[[ Records provided open ]]

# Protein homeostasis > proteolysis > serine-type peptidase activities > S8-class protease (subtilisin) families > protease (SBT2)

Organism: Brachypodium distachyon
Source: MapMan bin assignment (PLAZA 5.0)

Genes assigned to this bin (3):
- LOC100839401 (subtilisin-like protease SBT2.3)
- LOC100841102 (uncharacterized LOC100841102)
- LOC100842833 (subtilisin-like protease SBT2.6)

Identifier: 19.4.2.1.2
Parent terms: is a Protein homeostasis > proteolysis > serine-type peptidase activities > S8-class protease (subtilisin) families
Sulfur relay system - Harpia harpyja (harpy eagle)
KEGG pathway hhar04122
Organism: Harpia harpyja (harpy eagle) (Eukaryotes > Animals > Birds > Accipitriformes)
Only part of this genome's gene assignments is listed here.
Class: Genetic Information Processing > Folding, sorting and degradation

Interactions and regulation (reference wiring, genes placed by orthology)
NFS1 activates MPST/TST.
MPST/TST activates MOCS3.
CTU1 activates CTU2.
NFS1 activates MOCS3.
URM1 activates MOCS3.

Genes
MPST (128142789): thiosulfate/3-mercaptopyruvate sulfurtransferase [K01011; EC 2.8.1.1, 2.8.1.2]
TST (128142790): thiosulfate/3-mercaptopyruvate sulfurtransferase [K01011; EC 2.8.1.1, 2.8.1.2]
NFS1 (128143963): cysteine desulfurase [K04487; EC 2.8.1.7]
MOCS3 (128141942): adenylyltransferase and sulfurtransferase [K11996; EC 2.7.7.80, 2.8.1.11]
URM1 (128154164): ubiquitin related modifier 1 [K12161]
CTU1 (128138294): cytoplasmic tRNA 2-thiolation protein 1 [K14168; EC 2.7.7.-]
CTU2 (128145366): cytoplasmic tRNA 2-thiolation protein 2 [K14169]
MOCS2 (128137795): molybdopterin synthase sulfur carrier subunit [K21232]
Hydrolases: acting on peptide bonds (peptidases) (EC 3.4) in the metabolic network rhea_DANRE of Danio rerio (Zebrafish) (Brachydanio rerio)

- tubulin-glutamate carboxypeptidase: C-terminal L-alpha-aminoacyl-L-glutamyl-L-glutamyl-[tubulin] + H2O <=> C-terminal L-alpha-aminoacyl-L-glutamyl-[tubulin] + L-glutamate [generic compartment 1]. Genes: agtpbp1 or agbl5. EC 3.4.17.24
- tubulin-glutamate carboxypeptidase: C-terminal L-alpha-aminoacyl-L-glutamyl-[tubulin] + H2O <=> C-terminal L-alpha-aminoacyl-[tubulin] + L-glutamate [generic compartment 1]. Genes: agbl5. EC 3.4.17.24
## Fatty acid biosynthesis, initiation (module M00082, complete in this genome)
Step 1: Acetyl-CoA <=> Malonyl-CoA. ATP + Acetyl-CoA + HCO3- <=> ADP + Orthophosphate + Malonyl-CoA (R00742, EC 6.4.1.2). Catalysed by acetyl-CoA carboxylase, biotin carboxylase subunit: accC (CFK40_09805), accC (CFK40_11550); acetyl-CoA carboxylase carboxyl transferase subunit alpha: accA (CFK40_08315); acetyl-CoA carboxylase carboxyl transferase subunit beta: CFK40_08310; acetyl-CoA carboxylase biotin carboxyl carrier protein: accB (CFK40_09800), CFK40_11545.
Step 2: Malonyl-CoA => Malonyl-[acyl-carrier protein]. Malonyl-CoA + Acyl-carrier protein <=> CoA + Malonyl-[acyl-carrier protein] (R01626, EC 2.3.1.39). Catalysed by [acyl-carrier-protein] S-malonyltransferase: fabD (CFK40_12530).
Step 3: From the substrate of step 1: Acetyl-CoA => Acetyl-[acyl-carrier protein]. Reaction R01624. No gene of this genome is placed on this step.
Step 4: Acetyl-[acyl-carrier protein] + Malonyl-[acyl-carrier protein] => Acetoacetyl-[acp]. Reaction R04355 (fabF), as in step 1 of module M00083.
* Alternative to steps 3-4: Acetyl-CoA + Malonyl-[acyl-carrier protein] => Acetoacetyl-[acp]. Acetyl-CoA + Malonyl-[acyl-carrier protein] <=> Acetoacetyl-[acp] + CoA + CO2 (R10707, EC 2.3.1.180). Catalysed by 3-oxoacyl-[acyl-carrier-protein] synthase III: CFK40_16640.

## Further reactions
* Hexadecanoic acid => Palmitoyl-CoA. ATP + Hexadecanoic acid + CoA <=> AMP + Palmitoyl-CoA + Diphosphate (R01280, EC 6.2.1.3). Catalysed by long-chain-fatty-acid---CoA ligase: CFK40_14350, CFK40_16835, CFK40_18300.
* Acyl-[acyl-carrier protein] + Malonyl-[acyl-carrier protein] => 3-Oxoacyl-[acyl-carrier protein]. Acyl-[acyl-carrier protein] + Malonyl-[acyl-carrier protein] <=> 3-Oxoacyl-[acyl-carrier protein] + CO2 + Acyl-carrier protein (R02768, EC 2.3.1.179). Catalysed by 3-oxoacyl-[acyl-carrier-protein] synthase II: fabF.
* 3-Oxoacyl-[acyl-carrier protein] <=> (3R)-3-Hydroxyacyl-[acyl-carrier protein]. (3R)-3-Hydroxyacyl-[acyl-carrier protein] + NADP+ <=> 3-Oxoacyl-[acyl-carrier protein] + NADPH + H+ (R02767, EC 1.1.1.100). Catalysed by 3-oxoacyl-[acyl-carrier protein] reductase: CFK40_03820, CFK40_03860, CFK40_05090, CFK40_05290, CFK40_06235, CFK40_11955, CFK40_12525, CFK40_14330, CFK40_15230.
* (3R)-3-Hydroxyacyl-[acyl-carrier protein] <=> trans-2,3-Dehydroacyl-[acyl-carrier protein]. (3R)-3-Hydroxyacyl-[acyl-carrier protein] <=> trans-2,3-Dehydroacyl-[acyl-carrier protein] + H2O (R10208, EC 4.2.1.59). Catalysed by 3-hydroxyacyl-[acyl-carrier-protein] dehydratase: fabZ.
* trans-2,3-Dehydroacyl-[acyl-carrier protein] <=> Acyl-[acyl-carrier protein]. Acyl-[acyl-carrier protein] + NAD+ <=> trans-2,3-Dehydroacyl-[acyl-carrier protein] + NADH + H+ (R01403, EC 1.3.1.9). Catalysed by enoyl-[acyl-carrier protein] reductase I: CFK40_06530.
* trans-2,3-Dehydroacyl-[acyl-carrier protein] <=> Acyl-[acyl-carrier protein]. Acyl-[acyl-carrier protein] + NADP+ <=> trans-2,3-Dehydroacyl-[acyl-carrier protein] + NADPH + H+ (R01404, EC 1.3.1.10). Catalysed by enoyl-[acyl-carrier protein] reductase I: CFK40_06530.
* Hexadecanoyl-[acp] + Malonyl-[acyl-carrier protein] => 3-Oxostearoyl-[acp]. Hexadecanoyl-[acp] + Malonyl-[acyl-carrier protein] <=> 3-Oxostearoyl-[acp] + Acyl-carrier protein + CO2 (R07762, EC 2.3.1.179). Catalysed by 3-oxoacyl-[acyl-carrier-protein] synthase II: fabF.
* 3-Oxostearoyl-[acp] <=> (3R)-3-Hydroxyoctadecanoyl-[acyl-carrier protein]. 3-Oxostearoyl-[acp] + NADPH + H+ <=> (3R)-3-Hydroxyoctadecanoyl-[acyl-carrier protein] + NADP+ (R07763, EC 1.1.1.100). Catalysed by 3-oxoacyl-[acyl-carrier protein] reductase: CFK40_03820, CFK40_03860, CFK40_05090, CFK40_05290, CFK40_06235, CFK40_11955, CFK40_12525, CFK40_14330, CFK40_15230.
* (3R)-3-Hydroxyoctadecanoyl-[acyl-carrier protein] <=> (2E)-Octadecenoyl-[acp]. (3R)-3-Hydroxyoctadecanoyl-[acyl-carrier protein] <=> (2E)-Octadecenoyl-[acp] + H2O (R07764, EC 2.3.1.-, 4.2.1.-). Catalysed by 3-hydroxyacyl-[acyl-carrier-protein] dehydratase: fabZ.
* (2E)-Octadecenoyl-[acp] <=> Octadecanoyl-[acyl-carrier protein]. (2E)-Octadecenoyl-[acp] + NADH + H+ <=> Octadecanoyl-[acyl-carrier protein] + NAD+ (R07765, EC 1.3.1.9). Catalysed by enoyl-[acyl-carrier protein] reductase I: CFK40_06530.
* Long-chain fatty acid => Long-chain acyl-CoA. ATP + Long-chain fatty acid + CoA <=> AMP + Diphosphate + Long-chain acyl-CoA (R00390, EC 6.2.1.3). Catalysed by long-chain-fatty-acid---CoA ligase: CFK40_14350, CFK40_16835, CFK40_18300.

[[ Records provided closed ]]

Would you copy every line from the listing above that has the string "chain" in it?

» **Completed exercise**
* Hexadecanoic acid => Palmitoyl-CoA. ATP + Hexadecanoic acid + CoA <=> AMP + Palmitoyl-CoA + Diphosphate (R01280, EC 6.2.1.3). Catalysed by long-chain-fatty-acid---CoA ligase: CFK40_14350, CFK40_16835, CFK40_18300.
* Long-chain fatty acid => Long-chain acyl-CoA. ATP + Long-chain fatty acid + CoA <=> AMP + Diphosphate + Long-chain acyl-CoA (R00390, EC 6.2.1.3). Catalysed by long-chain-fatty-acid---CoA ligase: CFK40_14350, CFK40_16835, CFK40_18300.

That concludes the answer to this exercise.